Frontly surfaces monthly operations and AI credits on the homepage, which gives buyers a more grounded way to estimate scale than a vague promise of unlimited AI generation. The free Starter plan includes 1,000 monthly operations and 250 AI credits, while Basic and Professional raise those caps to 10,000 and 50,000 monthly operations respectively.
That is useful if you are buying software for a real team, because it forces you to think about live usage rather than only the initial generation moment. Lovable often wins the imagination stage; Frontly is easier to reason about once you are mapping an actual recurring business process.
Frontly leads with "Build with AI. Edit with no code," which is a clear signal about who the product is for. The product promise is not that you will become a developer by accident; it is that you can get software outcomes through prompts and then keep refining them in a no-code environment.
That makes Frontly more approachable for non-technical teams than many code-first builders that start friendly but quietly assume you will tolerate a much more technical workflow later.
Frontly is refreshingly concrete about public pricing. Starter is free and includes unlimited apps, unlimited users, 1,000 monthly operations, 250 AI credits, and community support. Basic is listed at $30 per month with unlimited apps, unlimited users, 10,000 monthly operations, 1,000 AI credits, team support, and one custom branded app.
Professional is listed at $100 per month with 50,000 monthly operations, 5,000 AI credits, priority support, API access, and three custom branded apps. Enterprise is custom. Prices are subject to change, but the key takeaway is that Frontly prices around a blend of generation capacity, runtime activity, branding, and support rather than only charging for a prompt box.
That pricing is easier to budget for than a fuzzy usage story, but it also means you need to think about scale earlier. If several workflows go live and real people use them every day, operations and credit limits become a buyer risk, not just a technical detail.

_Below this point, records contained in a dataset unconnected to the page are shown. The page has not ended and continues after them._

Equation: a beta-D-galactofuranoside + UDP-alpha-D-galactofuranose = a beta-D-Galf-(1->5)-beta-D-galactofuranoside + UDP + H(+)
Left side:
- a beta-D-galactofuranoside [β-D-galactofuranosides]: CHEBI:231865; formula C6H11O6R, charge 0; SMILES [1*]O[C@@H]1O[C@@H]([C@H](O)CO)[C@H](O)[C@H]1O
- UDP-alpha-D-galactofuranose [UDP-α-D-galactofuranose(2−)]: CHEBI:66915; formula C15H22N2O17P2, charge -2; SMILES O=c1ccn([C@@H]2O[C@H](COP(=O)([O-])OP(=O)([O-])O[C@H]3O[C@@H]([C@H](O)CO)[C@H](O)[C@H]3O)[C@@H](O)[C@H]2O)c(=O)[nH]1
Right side:
- a beta-D-Galf-(1->5)-beta-D-galactofuranoside [β-D-Galf-(1→5)-β-D-galactofuranosides]: CHEBI:231866; formula C12H21O11R, charge 0; SMILES *O[C@@H]1O[C@@H]([C@@H](CO)O[C@@H]2O[C@@H]([C@H](O)CO)[C@H](O)[C@H]2O)[C@H](O)[C@H]1O
- UDP [UDP(3−)]: CHEBI:58223; formula C9H11N2O12P2, charge -3; SMILES O=c1ccn([C@@H]2O[C@H](COP(=O)([O-])OP(=O)([O-])[O-])[C@@H](O)[C@H]2O)c(=O)[nH]1
- H(+) [hydron]: CHEBI:15378; formula H, charge 1; SMILES [H+]
Reaction SMILES (left to right): [1*]O[C@@H]1O[C@@H]([C@H](O)CO)[C@H](O)[C@H]1O.[H][C@@]1([C@H](O)CO)O[C@H](OP(=O)([O-])OP(=O)([O-])OC[C@H]2O[C@@H](N3C=CC(=O)NC3=O)[C@H](O)[C@@H]2O)[C@H](O)[C@H]1O>>*O[C@@H]1O[C@@]([H])([C@@H](CO)O[C@@H]2O[C@@]([H])([C@H](O)CO)[C@H](O)[C@H]2O)[C@H](O)[C@H]1O.O=C1C=CN([C@@H]2O[C@H](COP(=O)([O-])OP(=O)([O-])[O-])[C@@H](O)[C@H]2O)C(=O)N1.[H+]
Status: approved, chemically balanced.

Literature: PMID:31941812, PMID:28369326, PMID:24118544

Enzyme classification: EC 2.4.1.398, beta-galactofuranoside beta-1,5-galactofuranosyltransferase
Cross-references: MetaCyc RXN-24458; KEGG R13372
Rhea entry RHEA:81363.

If Frontly feels too constrained, Bubble and Softr are the most obvious adjacent options in this directory for no-code business software. If it feels not code-centric enough, Lovable or Replit usually make more sense for teams that expect a faster handoff into developer-led expansion.
Yes, mostly. Frontly is one of the more approachable options here because it leads with no-code editing and concrete business-app examples. It is still easiest when the workflow is already clear.

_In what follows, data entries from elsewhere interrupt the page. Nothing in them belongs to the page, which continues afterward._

A lipid-related gene of Arabidopsis thaliana (LIPID MAPS Proteome Database).

EC Number: 1.11.2.3
Catalytic Activity: RH + ROOH = ROH + ROH.
Cofactor: Name=Ca(2+); Xref=ChEBI:CHEBI:29108; Evidence={ECO:0000250};
Cofactor: Name=heme b; Xref=ChEBI:CHEBI:60344; Evidence={ECO:0000250}; Note=Binds 1 heme b (iron(II)-protoporphyrin IX) group. {ECO:0000250};
Function: Calcium-binding peroxygenase involved in the degradation of storage lipid in oil bodies. May be involved in the interaction between oil bodies and vacuoles during seed germination (By similarity). {ECO:0000250}.
Induction: Not regulated by abscisic acid, desiccation and osmotic stress. {ECO:0000269 PubMed:11197322, ECO:0000269 PubMed:19467604}.
Similarity: Belongs to the caleosin family. {ECO:0000305}.
Similarity: Contains 1 EF-hand domain. {ECO:0000305}.
Subcellular Location: Lipid droplet. Microsome membrane {ECO:0000250}.
Subunit: Homodimer. {ECO:0000250}.
Tissue Specificity: Expressed in roots, leaves, shoots and flowers. {ECO:0000269 PubMed:11197322, ECO:0000269 PubMed:19467604}.
GO function: metal ion binding (IEA); plant seed peroxidase activity (IEA)
GO component: endoplasmic reticulum (IEA); lipid particle (IEA); membrane (IEA)
Domains: Caleosin

The entry described above is AT1G70680, Caleosin-related family protein (Arabidopsis thaliana).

No, not by default. The public product positioning is explicitly no-code. The bigger question is not coding skill, but whether you can define the workflow and data you want the app to support.
Yes, to start. The Starter plan is publicly listed as free, with usage caps around monthly operations and AI credits.
Partially. It can replace Lovable for many portal, dashboard, and internal-tool use cases. It is a weaker substitute when the project needs a more code-centric or public-product-oriented path.
Portability clarity. Frontly looks strong for no-code delivery, but public information does not make code export or self-hosting a central promise, so exit risk should be evaluated early.